The vessel crossed the Arctic Circle on 17 July and recrossed it into the Bering Sea on 28 August, following in the footsteps of Amundsen. From leaving Southampton to arriving in Victoria for the winter she had sailed 10,000 miles – equivalent to halfway round the globe in a straight line.

Reflecting on the challenges, Captain Beadle explained, “Although global warming means that the Northwest Passage is more open than in Amundsen’s day, the ice only clears for a matter of weeks in late summer and, in some years, cold weather or strong northerly winds men that the Passage remains blocked to all but the largest ice-breaking ships.”


The logistics of the two-month trip are demanding: ensuring provisions of food and fuel in an area where there is almost nowhere to take on extra supplies en-route.

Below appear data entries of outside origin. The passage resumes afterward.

3-methyl-2-oxobutanoate hydroxymethyltransferase | 3-Methyl-2-oxobutanoate + 5,10-Methylenetetrahydrofolate + H2O → 5,6,7,8-Tetrahydrofolate + 2-Dehydropantoate | cytoplasm | 2.1.2.11 | fig|85698.284.peg.5817 | -
2-dehydropantoate 2-reductase | H+ + 2-Dehydropantoate + Nicotinamide adenine dinucleotide phosphate - reduced → Nicotinamide adenine dinucleotide phosphate + (R)-Pantoate | cytoplasm | 1.1.1.169 | - | -
Thiamine kinase | ATP + Thiamin → H+ + ADP + Thiamin monophosphate | cytoplasm | 2.7.1.89 | fig|85698.284.peg.5494 or fig|85698.284.peg.272 | -
(L-seryl)adenylate synthase | H+ + L-Serine + ATP ⇌ Diphosphate + L-seryl-AMP | cytoplasm | - | fig|85698.284.peg.3526 | -
Chorismate pyruvate lyase | Chorismate → 4-Hydroxybenzoate + Pyruvate | cytoplasm | 4.1.3.40 | fig|85698.284.peg.1967 | -
Biotin sulfoxide reductase | H+ + Nicotinamide adenine dinucleotide phosphate - reduced + D-biotin d-sulfoxide → Nicotinamide adenine dinucleotide phosphate + H2O + Biotin | cytoplasm | 1.-.-.- | fig|85698.284.peg.964 | -
Biotin sulfoxide reductase | H+ + Nicotinamide adenine dinucleotide - reduced + D-biotin d-sulfoxide → Nicotinamide adenine dinucleotide + H2O + Biotin | cytoplasm | - | fig|85698.284.peg.1815 | -
GTP cyclohydrolase I | H2O + GTP → H+ + 2-Amino-4-hydroxy-6-(erythro-1,2,3-trihydroxypropyl)dihydropteridine triphosphate + Formate | cytoplasm | 3.5.4.16 | fig|85698.284.peg.4342 or fig|85698.284.peg.4342 or fig|85698.284.peg.2716 | -
Dihydroneopterin triphosphate pyrophosphatase | H2O + 2-Amino-4-hydroxy-6-(erythro-1,2,3-trihydroxypropyl)dihydropteridine triphosphate → H+ + Dihydroneopterin monophosphate + Diphosphate | cytoplasm | 3.6.1.67 | fig|85698.284.peg.5529 | -
Dihydroneopterin monophosphate dephosphorylase | Dihydroneopterin monophosphate + H2O → Phosphate + Dihydroneopterin | cytoplasm | 3.6.1.- | - | -
Dihydroneopterin epimerase | Dihydroneopterin ⇌ Dihydromonapterin | cytoplasm | - | fig|85698.284.peg.5707 | -
Dihydroneopterin aldolase reversible | Dihydroneopterin ⇌ 6-hydroxymethyl dihydropterin + Glycolaldehyde | cytoplasm | 4.1.2.25 | fig|85698.284.peg.5707 | -
6-hydroxymethyl-dihydropterin pyrophosphokinase | ATP + 6-hydroxymethyl dihydropterin → H+ + 6-hydroxymethyl-dihydropterin pyrophosphate + AMP | cytoplasm | 2.7.6.3 | fig|85698.284.peg.5153 | -
6-carboxy-5,6,7,8-tetrahydropterin synthase | H2O + 2-Amino-4-hydroxy-6-(erythro-1,2,3-trihydroxypropyl)dihydropteridine triphosphate → H+ + Inorganic triphosphate + 6-carboxy-5,6,7,8-tetrahydropterin + Acetaldehyde | cytoplasm | 4.1.2.50 | fig|85698.284.peg.2745 | -
Cob(I)alamin adenosyltransferase | H+ + Cob(I)alamin + ATP ⇌ Adenosylcobalamin + Inorganic triphosphate | cytoplasm | 2.5.1.17 | fig|85698.284.peg.214 | -
Cobinamide adenyltransferase | H+ + ATP + Cobinamide ⇌ Inorganic triphosphate + Adenosyl cobinamide | cytoplasm | 2.5.1.17 | fig|85698.284.peg.214 | -
Adenosyl cobinamide kinase | ATP + Adenosyl cobinamide → H+ + ADP + Adenosyl cobinamide phosphate | cytoplasm | 2.7.1.156 | fig|85698.284.peg.123 | -
L-aspartate oxidase | L-Aspartate + Ubiquinone-8 → H+ + Ubiquinol-8 + Iminoaspartate | cytoplasm | - | fig|85698.284.peg.5825 or fig|85698.284.peg.5825 | -
Quinolinate synthase | Dihydroxyacetone phosphate + Iminoaspartate → Quinolinate + Phosphate + 2 H2O | cytoplasm | 2.5.1.72 | fig|85698.284.peg.5824 | -
Nicotinate-nucleotide diphosphorylase (carboxylating) | 2 H+ + Quinolinate + 5-Phospho-alpha-D-ribose 1-diphosphate → Diphosphate + Nicotinate D-ribonucleotide + CO2 | cytoplasm | 2.4.2.19 | fig|85698.284.peg.5353 | -
L-aspartate oxidase | L-Aspartate + Fumarate → H+ + Iminoaspartate + Succinate | cytoplasm | 1.5.99 | fig|85698.284.peg.5825 or fig|85698.284.peg.5825 | -
L-aspartate oxidase | L-Aspartate + O2 → H+ + Hydrogen peroxide + Iminoaspartate | cytoplasm | 1.4.3.16 | fig|85698.284.peg.5825 or fig|85698.284.peg.5825 | -
GDP diphosphokinase | ATP + GDP → H+ + Guanosine 3',5'-bis(diphosphate) + AMP | cytoplasm | 2.7.6.5 | fig|85698.284.peg.4627 | -
NADP phosphatase | Nicotinamide adenine dinucleotide phosphate + H2O → Nicotinamide adenine dinucleotide + Phosphate | cytoplasm | 3.1.3.2, 3.1.3.-, 3.1.3.1 | fig|85698.284.peg.3865 | -
Erythrose 4-phosphate dehydrogenase | Nicotinamide adenine dinucleotide + D-Erythrose 4-phosphate + H2O ⇌ 2 H+ + Nicotinamide adenine dinucleotide - reduced + 4-Phospho-D-erythronate | cytoplasm | 1.2.1.72 | fig|85698.284.peg.1245 | -
Erythronate 4-phosphate (4per) dehydrogenase | Nicotinamide adenine dinucleotide + 4-Phospho-D-erythronate ⇌ H+ + 2-Oxo-3-hydroxy-4-phosphobutanoate + Nicotinamide adenine dinucleotide - reduced | cytoplasm | 1.1.1.290 | fig|85698.284.peg.5709 or fig|85698.284.peg.5630 or fig|85698.284.peg.5612 or fig|85698.284.peg.5294 or fig|85698.284.peg.1789 or fig|85698.284.peg.2403 or fig|85698.284.peg.3034 or fig|85698.284.peg.3367 or fig|85698.284.peg.3426 | -
4-amino-2-methyl-5-phosphomethylpyrimidine synthetase | Nicotinamide adenine dinucleotide + 5-amino-1-(5-phospho-D-ribosyl)imidazole + H2O → 3 H+ + 4-Amino-2-methyl-5-phosphomethylpyrimidine + Nicotinamide adenine dinucleotide - reduced + 2 Formate | cytoplasm | - | fig|85698.284.peg.401 | -
FAD reductase | H+ + Nicotinamide adenine dinucleotide phosphate - reduced + Flavin adenine dinucleotide oxidized → Flavin adenine dinucleotide reduced + Nicotinamide adenine dinucleotide phosphate | cytoplasm | 1.5.1.45, 1.5.1.30 | fig|85698.284.peg.1319 | -
Glutathione hydralase (periplasmic) | H2O + Reduced glutathione → Cys Gly + L-Glutamate | periplasm | 3.4.19.13 | fig|85698.284.peg.5138 | -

“Over the long central section of the route there is no-one around and, far beyond the range of search and rescue services, very little support available in the event of mishap. The constantly moving ice and the constant presence of polar bears add enormously to the risks of such normal yachting activities of anchoring for the night. “


Having completed the epic journey that she was hired to make she is now spending some time relaxing in the warmth of Antigua while she looks for her next adventure.


“It was an exhausting and exhilarating experience to carry the responsibility for the vessel and crew over that time and distance and I need some time out to reflect on it all… but I can’t wait to go back to the North”


Is she an Ice Queen? “Maybe an accidental one”, she laughs.